Aktivis muda yang juga Ketua Forum Pemuda Indonesia, Fahri Bibi Syahputra, atau yang akrab disapa Roy, mendesak pemerintah turun tangan dengan mencabut izin wilayah tambang yang ada di Lampoko. Tak hanya itu, Roy juga meminta ketegasan polisi dengan menutup lokasi tambang yang dianggap telah menumbalkan pekerjanya karena tidak dilengkapi dengan alat pelindung diri.

“Okelah anda tidak bisa menindaki, silahkan keluarkan rekomendasi pencabutan izin. Kalau tidak dicabut, wah ada apa ini”, tegas Roy.

Ketegasan yang sama juga disampaikan Muhammad Farhan, Presiden Mahasiswa (Presma) IAIN Bone. Farhan menyoroti pekerja tambang yang tak dibekali alat pelindung diri, apalagi tambang Lampoko disebut-sebut sudah mengantongi IUP Operasi Produksi.

“Memang perlu tambang berizin diaudit kembali. Ketika ada tambang yang tidak sesuai K3, itu pidana. Undang-undang minerba Pasal 151 mengatakan apabila telah terjadi kejadian luar biasa, maka izinnya dicabut, tapi kami menduga masih beroperasi. Saya tidak percaya tambang ilegal tidak bisa ditertibkan karena ini pekerjaan kasat mata, bukan pekerjaan gaib”, terang Farhan.

Selain Roy dan Farhan, pernyataan keras juga ikut dilontarkan Muhammad Nurwan Tifta, Ketua Forum Aktivis Millenial yang juga selaku moderator diskusi.
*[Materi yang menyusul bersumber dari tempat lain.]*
Further reactions
* L-Methionine => Methanethiol. L-Methionine + H2O <=> Methanethiol + Ammonia + 2-Oxobutanoate (R00654, EC 4.4.1.11). Catalysed by methionine-gamma-lyase: MGL (AT1G64660).
* L-Methionine => 4-Methylthio-2-oxobutanoic acid. L-Methionine + Indolepyruvate <=> 4-Methylthio-2-oxobutanoic acid + L-Tryptophan (R12055, EC 2.6.1.-). Catalysed by aromatic aminotransferase: AT1G80360.
* S-Adenosyl-L-methionine => Nicotianamine + 5'-Methylthioadenosine. 3 S-Adenosyl-L-methionine <=> 3 5'-Methylthioadenosine + Nicotianamine (R00075, EC 2.5.1.43). Catalysed by nicotianamine synthase: NAS3 (AT1G09240), NAS4 (AT1G56430), NAS1 (AT5G04950), NAS2 (AT5G56080).
* 1,2-Dihydroxy-5-(methylthio)pent-1-en-3-one => 3-(Methylthio)propanoate. 1,2-Dihydroxy-5-(methylthio)pent-1-en-3-one + Oxygen <=> 3-(Methylthio)propanoate + Formate + CO (R07363, EC 1.13.11.53). Catalysed by 1,2-dihydroxy-3-keto-5-methylthiopentene dioxygenase: ARD3, ATARD2, ARD1, ARD4.
* L-Homocysteine => L-Methionine. S-Methyl-L-methionine + L-Homocysteine <=> 2 L-Methionine (R11063, EC 2.1.1.10). Catalysed by homocysteine S-methyltransferase: HMT3 (AT3G22740), HMT-1 (AT3G25900), HMT2 (AT3G63250).
* O-Acetyl-L-homoserine => L-Homocysteine. O-Acetyl-L-homoserine + Thiosulfate + Thioredoxin + H+ <=> L-Homocysteine + Sulfite + Thioredoxin disulfide + Acetate (R02026). Catalysed by cystathionine gamma-synthase: AT1G33320, MTO1.
* O-Acetyl-L-homoserine => L-Cystathionine. O-Acetyl-L-homoserine + L-Cysteine <=> L-Cystathionine + Acetate (R03217, EC 2.5.1.48). Catalysed by cystathionine gamma-synthase: AT1G33320, MTO1.
* O-Succinyl-L-homoserine => 2-Oxobutanoate. O-Succinyl-L-homoserine + H2O <=> 2-Oxobutanoate + Succinate + Ammonia (R00999, EC 2.5.1.48). Catalysed by cystathionine gamma-synthase: AT1G33320, MTO1.
* 2-Oxobutanoate <=> (S)-2-Aminobutanoate. (S)-2-Aminobutanoate + 2-Oxoglutarate <=> 2-Oxobutanoate + L-Glutamate (R10991, EC 2.6.1.42). Catalysed by branched-chain amino acid aminotransferase: BCAT-1 (AT1G10060), BCAT-2 (AT1G10070), BCAT7 (AT1G50090), AT1G50110, BCAT3 (AT3G49680), ATBCAT-5 (AT5G65780).
* (S)-2-Aminobutanoate => gamma-L-Glutamyl-L-2-aminobutyrate. ATP + L-Glutamate + (S)-2-Aminobutanoate <=> ADP + Orthophosphate + gamma-L-Glutamyl-L-2-aminobutyrate (R10993, EC 6.3.2.2). Catalysed by glutamate---cysteine ligase: GSH1 (AT4G23100).
* gamma-L-Glutamyl-L-2-aminobutyrate => Ophthalmate. ATP + gamma-L-Glutamyl-L-2-aminobutyrate + Glycine <=> ADP + Orthophosphate + Ophthalmate (R10994, EC 6.3.2.3). Catalysed by glutathione synthase: GSH2 (AT5G27380).
* 2-Oxobutanoate <=> (S)-2-Aminobutanoate. L-Alanine + 2-Oxobutanoate <=> Pyruvate + (S)-2-Aminobutanoate (R10992, EC 2.6.1.44). Catalysed by alanine-glyoxylate transaminase / (R)-3-amino-2-methylpropionate-pyruvate transaminase: AGT3 (AT2G38400), PYD4 (AT3G08860), AGT2 (AT4G39660).
* O-Succinyl-L-homoserine => L-Homocysteine. O-Succinyl-L-homoserine + Hydrogen sulfide <=> L-Homocysteine + Succinate (R01288, EC 2.5.1.48). Catalysed by cystathionine gamma-synthase: AT1G33320, MTO1.
* L-Cysteine <=> Pyruvate. L-Cysteine + H2O <=> Hydrogen sulfide + Pyruvate + Ammonia (R00782, EC 4.4.1.13, 4.4.1.28). Catalysed by cysteine-S-conjugate beta-lyase: CBL; L-cysteine desulfhydrase: LCD (AT3G62130), AT5G26600.
* 3-Sulfino-L-alanine => 3-Sulfinylpyruvate. 3-Sulfino-L-alanine + 2-Oxoglutarate <=> 3-Sulfinylpyruvate + L-Glutamate (R02619, EC 2.6.1.1). Catalysed by aspartate aminotransferase, chloroplastic: ASP5 (AT4G31990); aspartate aminotransferase, cytoplasmic: ASP4 (AT1G62800), ASP3 (AT5G11520), ASP2 (AT5G19550); aspartate aminotransferase, mitochondrial: ASP1 (AT2G30970).
* Mercaptopyruvate => 3-Mercaptolactate. 3-Mercaptolactate + NAD+ <=> Mercaptopyruvate + NADH + H+ (R03104, EC 1.1.1.27). Catalysed by L-lactate dehydrogenase: AT4G17260.
* Mercaptopyruvate => Pyruvate. Mercaptopyruvate + Thioredoxin <=> Hydrogen sulfide + Pyruvate + Thioredoxin disulfide (R03105, EC 2.8.1.2). Catalysed by thiosulfate/3-mercaptopyruvate sulfurtransferase: RDH2 (AT1G16460), MST1 (AT1G79230).
* L-Cysteine <=> Mercaptopyruvate. L-Cysteine + 2-Oxoglutarate <=> Mercaptopyruvate + Glutamate (R00896, EC 2.6.1.1). Catalysed by aspartate aminotransferase, chloroplastic: ASP5; aspartate aminotransferase, cytoplasmic: ASP4, ASP3, ASP2; aspartate aminotransferase, mitochondrial: ASP1.
* L-Cysteate <=> 3-Sulfopyruvate. L-Cysteate + 2-Oxoglutarate <=> 3-Sulfopyruvate + L-Glutamate (R02433, EC 2.6.1.1). Catalysed by aspartate aminotransferase, chloroplastic: ASP5; aspartate aminotransferase, cytoplasmic: ASP4, ASP3, ASP2; aspartate aminotransferase, mitochondrial: ASP1.
* D-Cysteine => Pyruvate. D-Cysteine + H2O <=> Hydrogen sulfide + Ammonia + Pyruvate (R01874, EC 4.4.1.15). Catalysed by D-cysteine desulfhydrase: D-CDES (AT1G48420), AT3G26115.
* L-Cystine => Thiocysteine. L-Cystine + H2O <=> Pyruvate + Ammonia + Thiocysteine (R02408, EC 4.4.1.13, 4.4.1.35). Catalysed by cysteine-S-conjugate beta-lyase: CBL; L-cystine beta-lyase: CORI3 (AT4G23600).
* O-Phospho-L-serine <=> 3-Phosphonooxypyruvate. O-Phospho-L-serine + 2-Oxoglutarate <=> 3-Phosphonooxypyruvate + L-Glutamate (R04173, EC 2.6.1.52). Catalysed by phosphoserine aminotransferase: AT2G17630, PSAT (AT4G35630).
* 3-Phosphonooxypyruvate <=> 3-Phospho-D-glycerate. 3-Phospho-D-glycerate + NAD+ <=> 3-Phosphonooxypyruvate + NADH + H+ (R01513, EC 1.1.1.95). Catalysed by D-3-phosphoglycerate dehydrogenase / 2-oxoglutarate reductase: PGDH (AT1G17745), AT3G19480, EDA9 (AT4G34200).
* O-Phospho-L-serine => L-Cysteine. O-Phospho-L-serine + Hydrogen sulfide <=> L-Cysteine + Orthophosphate (R07274, EC 2.5.1.47). Catalysed by cysteine synthase: AT1G55880, OASB, CYSD1, OASA2, OASC, OASA1, CYSD2, DES1.
* O-Acetyl-L-serine => S-Sulfo-L-cysteine. O-Acetyl-L-serine + Thiosulfate <=> S-Sulfo-L-cysteine + Acetate (R03132, EC 2.5.1.144). Catalysed by S-sulfo-L-cysteine synthase (O-acetyl-L-serine-dependent): CS26 (AT3G03630).
* (2R)-3-Sulfolactate <=> 3-Sulfopyruvate. (2R)-3-Sulfolactate + NAD+ <=> 3-Sulfopyruvate + NADH + H+ (R07136, EC 1.1.1.37). Catalysed by malate dehydrogenase: c-NAD-MDH1 (AT1G04410), c-NAD-MDH2 (AT5G43330), c-NAD-MDH3 (AT5G56720); malate dehydrogenase: mMDH1 (AT1G53240), PMDH1 (AT2G22780), mMDH2 (AT3G15020), MDH (AT3G47520), PMDH2 (AT5G09660).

Nurwan mengatakan keberadaan tambang ilegal kini sudah cukup membuat keresahan di masyarakat apalagi setelah jatuhnya korban.

“Ini tugas aparat kepolisian untuk menyelesaikannya, jangan diskusi kita malam ini hanya berakhir disini. Memang tidak bisakah itu ekskavator disita, jadi barang bukti. Disini ada tipidter, kita tunggu itu tambang ditertibkan, khususnya yang ilegal ditutup saja”, ujar Nurwan.

Dihadiri Wakil Ketua DPRD Bone, Irwandi Burhan, perwakilan ESDM serta perwakilan Unit Tipidter Satreskrim Polres Bone, diskusi ini berlangsung alot karena membahas beberapa fakta di lapangan yang dimana ada kesan pembiaran oleh pemerintah dan pihak kepolisian.